Friday, June 27, 2008

Dear Japan,

Your clocks are running seven hours too fast. PLZFIXKTHXBYE!

I like my Japanese cow-orkers. I really do. Of course, I've never had any "face-time" with them which might explain this lack of animosity. But when I need to work with them I either have to be up at 3am (and sober enough to function) or I might as well send snail mail. One round-trip communication takes three days.

I needed a database in Shift-JIS, the most common Japanese encoding. It's crap compared to Unicode... hell, it's crap compared to anycode, it being a freaky Microsoft hack to enforce their idea of codepages and still work with previous Japanese standards like JIS X 0201 and 0208. Wacky stuff if you're one of the couple dozen codepage supergeeks. I know I'm lame. Haz a cat. In fact, take two; they're small.

So what the hell do I want with a Shift-JIS DB when its suckage quotient is so high? It seems we have a bug, one that I not only pointed out about eight fucking years ago but which also should've been dealt with by the time $OurBigApp supported Unicode.

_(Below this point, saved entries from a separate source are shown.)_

Triazophos degradation pathway (EAWAG Biocatalysis/Biodegradation Database)

Triazophos is a widely used organophosphorous insecticide, and its presence in the environment is increasing. It induces point mutations in the fruit fly, Drosophila melanogaster (Velazquez et al., 1990). Thus its microbial degradation is of interest.
Diaphorobacter sp. TPD-1 can grow on triazophos as its sole source of carbon. The initial step in its degradation involves hydrolysis of the P-O ester to form 1-phenyl-3-hydroxy-1,2,4-triazole (PHT) and o,o-diethylphosphorothioate. Next, the triazole ring of PHT is cleaved to form (E)-1-formyl-2-phenyldiazene, with release of CH3NO2 as one or more compounds in one or more steps. The diazene is tranformed to 2-phenylhydrazinecarboxylate in one or two steps. The latter compound is decarboxylated to phenylhydrazine (Yang et al., 2011). The first reaction is well-characterized; there may be other routes to the other products.
Klebsiella sp. E6 can grow on triazophos as its sole source of carbon, nitrogen and phosphorous. The first step in its degradation is the same as above. It can completely mineralize triazophos, but its degradation pathway has not been determined (Wang et al., 2005).
Triazophos
Diaphorobacter sp. TPD-1
|
|
| triazophos | phosphodiesterase
|
v
1-Phenyl-3-hydroxy-1,2,4-triazole + Diethylthiophosphoric acid | | v A | | v (E)-1-Formyl-2-phenyldiazene | | v B | | v 2-Phenylhydrazinecarboxylate | | | 2-phenylhydrazinecarboxylate | decarboxylase | v Phenylhydrazine
Organisms known to start this pathway: Diaphorobacter sp. TPD-1.

Reactions in order from the starting compound:
1. triazophos phosphodiesterase (EC 3.1.4.-): Triazophos (CCOP(=S)(OCC)Oc1ncn(n1)-c1ccccc1) + H2O => Diethylthiophosphoric acid (CCOP([O-])(=S)OCC) + 1-Phenyl-3-hydroxy-1,2,4-triazole (Oc1ncn(n1)-c1ccccc1); rule bt0102: Aromatic thiophosphate to Hydroxyaromatic derivative + Thiophosphate derivative; reference: Yang C, Li R, Song Y, Chen K, Li S, Jiang J. Curr Microbiol (2011) 62(4): 1294-301.
2. no enzyme named: 1-Phenyl-3-hydroxy-1,2,4-triazole (Oc1ncn(n1)-c1ccccc1) => (E)-1-Formyl-2-phenyldiazene (O=C\N=N\c1ccccc1); reference: Yang C, Li R, Song Y, Chen K, Li S, Jiang J. Curr Microbiol (2011) 62(4): 1294-301.
3. no enzyme named: (E)-1-Formyl-2-phenyldiazene (O=C\N=N\c1ccccc1) + H2O => 2-Phenylhydrazinecarboxylate ([O-]C(=O)NNc1ccccc1); reference: Yang C, Li R, Song Y, Chen K, Li S, Jiang J. Curr Microbiol (2011) 62(4): 1294-301.
4. 2-phenylhydrazinecarboxylate decarboxylase (EC 4.1.1.-): 2-Phenylhydrazinecarboxylate ([O-]C(=O)NNc1ccccc1) => Phenylhydrazine (NNc1ccccc1) + CO2; reference: Yang C, Li R, Song Y, Chen K, Li S, Jiang J. Curr Microbiol (2011) 62(4): 1294-301.
Olfr218 (MGI:MGI:3030052)
GO-CAM causal activity model. Organism: Mus musculus.

Annotated activities:
- Or10j3 acts causally upstream of or within sensory perception of smell [sequence alignment: PMID 14611657]
- Or10j3 acts causally upstream of or within G protein-coupled receptor signaling pathway [sequence alignment: PMID 14611657]
- Or10j3 has olfactory receptor activity [sequence alignment: PMID 14611657]
Other statements:
- Or10j3 (located in membrane) [sequence alignment: PMID 14611657]
Transport, Outer Membrane Porin in Escherichia coli IAI39 (part 1 of 2)
Subsystem of iECIAI39_1322, a genome-scale metabolic model of Escherichia coli IAI39. It holds 271 reactions and 7 genes.

- 2,3-diaminopropionate [extracellular space] <=> 2,3-diaminopropionate [periplasm]. 2,3-diaminopropionate transport via diffusion, encoded by phoE [ECIAI39_0410] or ompF [ECIAI39_2218] or ompN [ECIAI39_1697] or ompC [ECIAI39_2352].
- Meso-2,6-Diaminoheptanedioate [extracellular space] <=> Meso-2,6-Diaminoheptanedioate [periplasm]. Meso-2,6-Diaminoheptanedioate transport via diffusion (extracellular to periplasm), encoded by phoE [ECIAI39_0410] or ompF [ECIAI39_2218] or ompN [ECIAI39_1697] or ompC [ECIAI39_2352].
- (R)-Propane-1,2-diol [extracellular space] <=> (R)-Propane-1,2-diol [periplasm]. (R)-Propane-1,2-diol transport via diffusion (extracellular to periplasm), encoded by phoE [ECIAI39_0410] or ompF [ECIAI39_2218] or ompN [ECIAI39_1697] or ompC [ECIAI39_2352].
- (S)-Propane-1,2-diol [extracellular space] <=> (S)-Propane-1,2-diol [periplasm]. (S)-Propane-1,2-diol transport via diffusion (extracellular to periplasm), encoded by phoE [ECIAI39_0410] or ompF [ECIAI39_2218] or ompN [ECIAI39_1697] or ompC [ECIAI39_2352].
- 2',3'-Cyclic AMP [extracellular space] <=> 2',3'-Cyclic AMP [periplasm]. 23cAMP transport via diffusion (extracellular to periplasm), encoded by phoE [ECIAI39_0410] or ompF [ECIAI39_2218] or ompN [ECIAI39_1697] or ompC [ECIAI39_2352].
- 2',3'-Cyclic CMP [extracellular space] <=> 2',3'-Cyclic CMP [periplasm]. 23cCMP transport via diffusion (extracellular to periplasm), encoded by phoE [ECIAI39_0410] or ompF [ECIAI39_2218] or ompN [ECIAI39_1697] or ompC [ECIAI39_2352].
- 2',3'-Cyclic GMP [extracellular space] <=> 2',3'-Cyclic GMP [periplasm]. 23cGMP transport via diffusion (extracellular to periplasm), encoded by phoE [ECIAI39_0410] or ompF [ECIAI39_2218] or ompN [ECIAI39_1697] or ompC [ECIAI39_2352].
- 2',3'-Cyclic UMP [extracellular space] <=> 2',3'-Cyclic UMP [periplasm]. 23cUMP transport via diffusion (extracellular to periplasm), encoded by phoE [ECIAI39_0410] or ompF [ECIAI39_2218] or ompN [ECIAI39_1697] or ompC [ECIAI39_2352].
- 3-Hydroxypropanoate [extracellular space] <=> 3-Hydroxypropanoate [periplasm]. 3-hydroxypropionate transport via diffusion (extracellular to periplasm), encoded by ompN [ECIAI39_1697] or ompF [ECIAI39_2218] or ompC [ECIAI39_2352] or phoE [ECIAI39_0410].
- 4-Aminobutanoate [extracellular space] <=> 4-Aminobutanoate [periplasm]. 4-aminobutyrate transport via diffusion (extracellular to periplasm), encoded by phoE [ECIAI39_0410] or ompF [ECIAI39_2218] or ompN [ECIAI39_1697] or ompC [ECIAI39_2352].
- Acetoacetate [extracellular space] <=> Acetoacetate [periplasm]. Acetoacetate transport via diffusion (extracellular to periplasm), encoded by phoE [ECIAI39_0410] or ompF [ECIAI39_2218] or ompN [ECIAI39_1697] or ompC [ECIAI39_2352].
- Acetaldehyde [extracellular space] <=> Acetaldehyde [periplasm]. Acetaldehyde transport via diffusion (extracellular to periplasm), encoded by phoE [ECIAI39_0410] or ompF [ECIAI39_2218] or ompN [ECIAI39_1697] or ompC [ECIAI39_2352].
- N-Acetyl-D-galactosamine 1-phosphate [extracellular space] <=> N-Acetyl-D-galactosamine 1-phosphate [periplasm]. N-acetyl-D-galactosamine 1-phosphate transport via diffusion (extracellular to periplasm), encoded by phoE [ECIAI39_0410] or ompF [ECIAI39_2218] or ompN [ECIAI39_1697] or ompC [ECIAI39_2352].
- N-Acetyl-D-galactosamine [extracellular space] <=> N-Acetyl-D-galactosamine [periplasm]. N-acetyl-D-galactosamine transport via diffusion (extracellular to periplasm), encoded by phoE [ECIAI39_0410] or ompF [ECIAI39_2218] or ompN [ECIAI39_1697] or ompC [ECIAI39_2352].
- N-Acetyl-D-glucosamine 1-phosphate [extracellular space] <=> N-Acetyl-D-glucosamine 1-phosphate [periplasm]. N-acetyl-D-glucosamine 1-phosphate transport via diffusion (extracellular to periplasm), encoded by phoE [ECIAI39_0410] or ompF [ECIAI39_2218] or ompN [ECIAI39_1697] or ompC [ECIAI39_2352].
- L-alanine-D-glutamate-meso-2,6-diaminoheptanedioate [extracellular space] <=> L-alanine-D-glutamate-meso-2,6-diaminoheptanedioate [periplasm]. LalaDgluMdap (tripeptide) transport via diffusion (extracellular to periplasm), encoded by phoE [ECIAI39_0410] or ompF [ECIAI39_2218] or ompN [ECIAI39_1697] or ompC [ECIAI39_2352].
- 3 UMP [extracellular space] <=> 3 UMP [periplasm]. 3UMP transport via diffusion (extracellular to periplasm), encoded by phoE [ECIAI39_0410] or ompF [ECIAI39_2218] or ompN [ECIAI39_1697] or ompC [ECIAI39_2352].
- 4-Hydroxyphenylacetaldehyde [extracellular space] <=> 4-Hydroxyphenylacetaldehyde [periplasm]. 4-hydroxyphenylacetaldehyde transport via diffusion (extracellular to periplasm), encoded by phoE [ECIAI39_0410] or ompF [ECIAI39_2218] or ompN [ECIAI39_1697] or ompC [ECIAI39_2352].
- N-Acetyl-D-glucosamine [extracellular space] <=> N-Acetyl-D-glucosamine [periplasm]. N-Acetyl-D-glucosamine transport via diffusion (extracellular to periplasm), encoded by phoE [ECIAI39_0410] or ompF [ECIAI39_2218] or ompN [ECIAI39_1697] or ompC [ECIAI39_2352].
- L-alanine-D-glutamate-meso-2,6-diaminoheptanedioate-D-alanine [extracellular space] <=> L-alanine-D-glutamate-meso-2,6-diaminoheptanedioate-D-alanine [periplasm]. LalaDgluMdapDala (pentapeptide) transport via diffusion (extracellular to periplasm), encoded by phoE [ECIAI39_0410] or ompF [ECIAI39_2218] or ompN [ECIAI39_1697] or ompC [ECIAI39_2352].
growth factor fgf family
Organism: Homo sapiens
Source: ICELLNET, functional category of intercellular communication
Parent category: ligand

Members (22):
FGF1, FGF10, FGF16, FGF17, FGF18, FGF19, FGF2, FGF20, FGF21, FGF22, FGF23, FGF3, FGF4, FGF5, FGF6, FGF7, FGF8, FGF9, HGF, IL1RAPL2, SDC2, TGFBR3
Kinetic measurements of one enzymatic reaction
Plasmodium falciparum: protein acetyllysine N-acetyltransferase (EC 2.3.1.286), PF3D7_0617900 (C6KT19), Sir2A (Q8IE47). Source: Plasmodium falciparum Sir2 is an NAD+-dependent deacetylase and an acetyllysine-dependent and acetyllysine-independent NAD+ glycohydrolase (PMID 18729382).
  forward direction; rate law Michaelis-Menten; recombinant; 30 °C; rate const. 0.0014 s^-1, concentration(Methanol) 0.3, Km(acetylated Histone H3-peptide) 0.000119 M, kcat 0.00016 s^-1, concentration(acetylated Histone H3-peptide) 0 to 0.0005 M, concentration(NAD+) 0.0004 M, concentration(unknown compound) 8e-06 M

Reaction: NAD+ + Methanol + acetylated Histone H3-peptide <-> Nicotinamide + acetylated Histone H3-peptide + beta-1-O-Methyl-adenosine diphosphoribose (SABIO-RK)
D-Psicose
KEGG compound C06468
Also called: D-ribo-Hex-2-ulose; D-ribo-2-Hexulose; D-ribo-2-Ketohexulose; D-erythro-Hexulose; D-Pseudofructose; D-Allulose; D-Altrulose

[Properties]
- Formula: C6H12O6
- Exact mass: 180.0634
- Mol weight: 180.16

[Reactions]
- D-Psicose <=> D-Fructose (R10817, EC 5.1.3.30, 5.1.3.31)

[Classification]
- Compounds with biological roles > Carbohydrates > Monosaccharides > Ketoses

[Cross-references]
- CAS: 551-68-8
- PubChem: 8700
- ChEBI: 187912 27605
- PDB-CCD: WEB[PDBj]
- J-GLOBAL: J56.261K
MNXR164362: 3,4-dihydroxybenzoate--[aryl-carrier protein] ligase

Reaction: a holo-[aryl-carrier protein] + 3,4-dihydroxybenzoate + ATP = diphosphate + O-[S-(3,4-dihydroxybenzoyl)pantetheine-4'-phosphoryl]serine residue + AMP
Mass and charge balanced.
Compounds:
- a holo-[aryl-carrier protein] (MNXM1089763; metacycM:Holo-Aryl-Carrier-Proteins), C14H25N3O8PS*2, charge -1, SMILES [*]N[C@@H](COP(=O)([O-])OCC(C)(C)[C@@H](O)C(=O)NCCC(=O)NCCS)C([*])=O
- 3,4-dihydroxybenzoate (MNXM1137687; chebi:36241), C7H5O4, charge -1, SMILES O=C([O-])C1=CC(O)=C(O)C=C1
- ATP (MNXM3; chebi:30616), C10H12N5O13P3, charge -4, SMILES NC1=NC=NC2=C1N=CN2[C@@H]1O[C@H](COP(=O)([O-])OP(=O)([O-])OP(=O)([O-])[O-])[C@@H](O)[C@H]1O
- diphosphate (MNXM11; chebi:33019), HO7P2, charge -3, SMILES [H]OP(=O)([O-])OP(=O)([O-])[O-]
- O-[S-(3,4-dihydroxybenzoyl)pantetheine-4'-phosphoryl]serine residue (MNXM6851; chebi:144963), C21H29N3O11PS*2, charge -1, SMILES [*]N[C@@H](COP(=O)([O-])OCC(C)(C)[C@@H](O)C(=O)NCCC(=O)NCCSC(=O)C1=CC=C(O)C(O)=C1)C([*])=O
- AMP (MNXM728294; chebi:456215), C10H12N5O7P, charge -2, SMILES NC1=NC=NC2=C1N=CN2[C@@H]1O[C@H](COP(=O)([O-])[O-])[C@@H](O)[C@H]1O
EC numbers: 6.2.1.62 (3,4-dihydroxybenzoate--[aryl-carrier protein] ligase)

The same reaction in each source database:
- MetaCyc RXN-19494: protocatechuate + a holo-[aryl-carrier protein] + ATP => a 3,4-dihydroxybenzoyl-[aryl-carrier protein] + AMP + diphosphate
Organism: Homo sapiens
Source: PanglaoDB, cell type

Members (12):
ADGRE1, CCR3, CD86, HMOX1, MERTK, NR1H3, SIGLEC1, SLC11A1, SLC40A1, SPIC, TREML4, VCAM1

Category: Red pulp macrophages
Non-Coding RNA Related to MAPK Signaling Pathway in Liver Cancer
Non-Coding RNA Related to MAPK Signaling Pathway in Liver Cancer. Qiuxia Wang, et al. Int J Mol Sci. 2022 Oct;23(19):11908. PMC9570382, F3

LncRNAs related to the MAPK signaling pathway in liver cancer. On the left are lncRNAs that are independently involved in a specific MAPK signaling pathway and impact the development of liver cancer. LncRNAs involved in multiple MAPK signaling pathways are shown on the right. Some lncRNAs can bind to specific factors or mediate a particular factor to regulate a certain MAPK signaling pathway. In contrast, other lncRNAs are widely involved in several MAPK signaling pathways, affecting the progression of liver cancer.

Text mining of the figure suggests these Homo sapiens genes: HULC, H19, IGF2BP1, LINC00601, SMIM30, EZH2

ATTENTION AMERICAN DATABASE-PROGRAMMING INFIDELS: There is a huge fucking difference between "character" and "byte". Not for you normally, but for most of the rest of the fucking world. One byte per character works fine for English. ASCII is also sufficient for Latin, Swahili and Hawaiian. It is rumoured that there are other languages, many of which have more characters than can be addressed with a single byte.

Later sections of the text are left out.